Последовала невозможная пауза. Оба смотрели на море. И зачем, думал мистер Рэмзи, зачем смотреть на море, когда я рядом стою? Она надеется, сказала она, их не будет качать по пути на маяк. Маяк! При чем тут маяк! – он подумал в сердцах. И тотчас некий первобытный порыв (нет, он не мог больше сдерживаться) исторг из души его стон, после которого любая, любая бы женщина что-то сделала, что-то сказала, любая, но только не я, думала Лили, нещадно себя костеря, и наверное, я не женщина вовсе, а брюзгливая, вздорная, очерствелая старая дева.
Мистер Рэмзи завершил свой вздох. Он ждал. Неужто она так ничего и не скажет? Неужто не видит, чего ему от нее нужно? Далее он сообщил, что на маяк его влечет неспроста. Жена всегда посылала туда разные разности. Там был мальчик, бедняжка, с туберкулезом бедра. Сын смотрителя. Он вздохнул глубоко. Вздохнул со значением. Лили об одном мечтала, чтоб этот бездонный поток тоски, неутолимую жажду сочувствия, эту потребность всецело ее подмять, отнюдь не расставшись с запасами горя, которых ей по гроб жизни хватило бы, чтоб все это пронесло, отвело (она поглядывала на дом, в надежде, что им помешают), пока ее не сшибло, не засосало течением.
– Такого рода экспедиции, – сказал мистер Рэмзи, носком ботинка вскапывая лужок, – ужасно мучительны.
И опять Лили ничего не сказала. (Льдышка, бревно, думал он.)
– Они отнимают последние силы, – сказал он и страждущим взором, от которого ее тошнило (он актерствует, она чувствовала, великий человек ломает комедию), глянул на свои прекрасные руки.
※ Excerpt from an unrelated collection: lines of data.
Type III secretion system in Denitratisoma oestradiolicum DSM 16959

Genome GCF_902813185.1 (Betaproteobacteria); 6 of 37 orthologous groups present.

- FlgN, Flagellar biosynthesis/type III secretory pathway chaperone FlgN (COG3418): DENOEST_RS16120 (WP_170228081.1, 155 aa)
- MltE, Lytic murein transglycosylase or regulatory protein (may contain LysM/invasin domain), includes type III secretion system proteins IagB/IpgF/YsaH (COG0741): DENOEST_RS00925 (WP_145770145.1, 647 aa), DENOEST_RS01400 (WP_145771417.1, 206 aa), DENOEST_RS08195 (WP_232096471.1, 449 aa), DENOEST_RS09195 (WP_145769101.1, 142 aa), DENOEST_RS12235 (WP_197970607.1, 180 aa), DENOEST_RS19310 (WP_183148346.1, 170 aa)
- SctL, Flagellar biosynthesis/Type III secretion system stator protein FliH/YscL/OrgB/HrpE, SctL family (COG1317): DENOEST_RS15990 (WP_145769272.1, 222 aa)
- SctN, Flagellar biosynthesis/Type III secretion system ATPase FliI/YscN/InvC/EscN, SctN family (COG1157): DENOEST_RS15995 (WP_145769273.1, 462 aa)
- SctQ, Flagellar biosynthesis/Type III secretion system protein FliN/YscQ/SpaO/HrcQ, SctQ family (COG1886): DENOEST_RS16020 (WP_145769278.1, 136 aa)
- YlqH, Type III secretion system substrate exporter, FlhB-like (COG2257): DENOEST_RS15940 (WP_145769263.1, 94 aa)
Not found in this genome: LcrH (COG6021), LcrQ (COG6030), SctA (COG6009), SctB (COG6010), SctD (COG6011), SctE (COG5613), SctF (COG6012), SctG (COG3126), SctI (COG6013), SctJ (COG4669), SctK (COG6014), SctO (COG6015), SctP (COG6016), SctR (COG4790), SctS (COG4794), SctT (COG4791), SctU (COG4792), SctV (COG4789), SctW (COG6017), SycN (COG6023), TyeA (COG6024), YopE (COG6025), YopH (COG5599), YopM (COG4886), YopP (COG6026), YopR (COG6028), YopT (COG6029), YscB (COG6020), YscE (COG6019), YscG (COG6018), YscX (COG6022)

Отвратительно. Неприлично. Когда же наконец они явятся? – думала она, не в состоянии выдерживать груз безмерного горя, тяжкий навес тоски (он принял вдруг позу немощной дряхлости, буквально пошатывался чуть-чуть), нет, ни секундой дольше!
Но она ничего не могла из себя выдавить (до самого горизонта будто вымело все, за что можно бы уцепиться) и лишь с изумлением чувствовала, что скорбный взор мистера Рэмзи обесцвечивает сиянье травы, а на румяного, сонливого, безмятежного мистера Кармайкла, устроившегося с французским романом в шезлонге, набрасывает траурный флер, словно демонстрация благополучия посреди вселенских скорбей достойна самых мрачных соображений. Взгляни на него, как бы говорил он, и взгляни на меня; а на самом-то деле в нем все время кипело: думай обо мне, думай обо мне, думай обо мне. Ох, если бы эту глыбу к ним притянуло поближе! Поставить бы мольберт хоть на метр поближе к нему! Мужчина, любой мужчина отвел бы это извержение, предотвратил эти сетования. Женщина – вот и навлекла такой ужас; женщине – ей бы и знать, как с ним управляться. Стыд – позор, что она тут стоит и молчит. В таких случаях говорят – да, что говорят? – ах, мистер Рэмзи, милый мистер Рэмзи! Благовоспитанная старая дама с акварельками, эта миссис Бекуиз – та бы в секунду нашлась и сказала все, что положено. Но нет. Они стояли рядом, отрезанные от всего человечества. Его безграничная жалость к себе, потребность в сочувствии лужей растекалась у нее под ногами, а она, жалкая грешница, только и делала, что слегка подбирала юбки, чтоб не промокнуть. Она стояла в полном молчании и тискала кисть.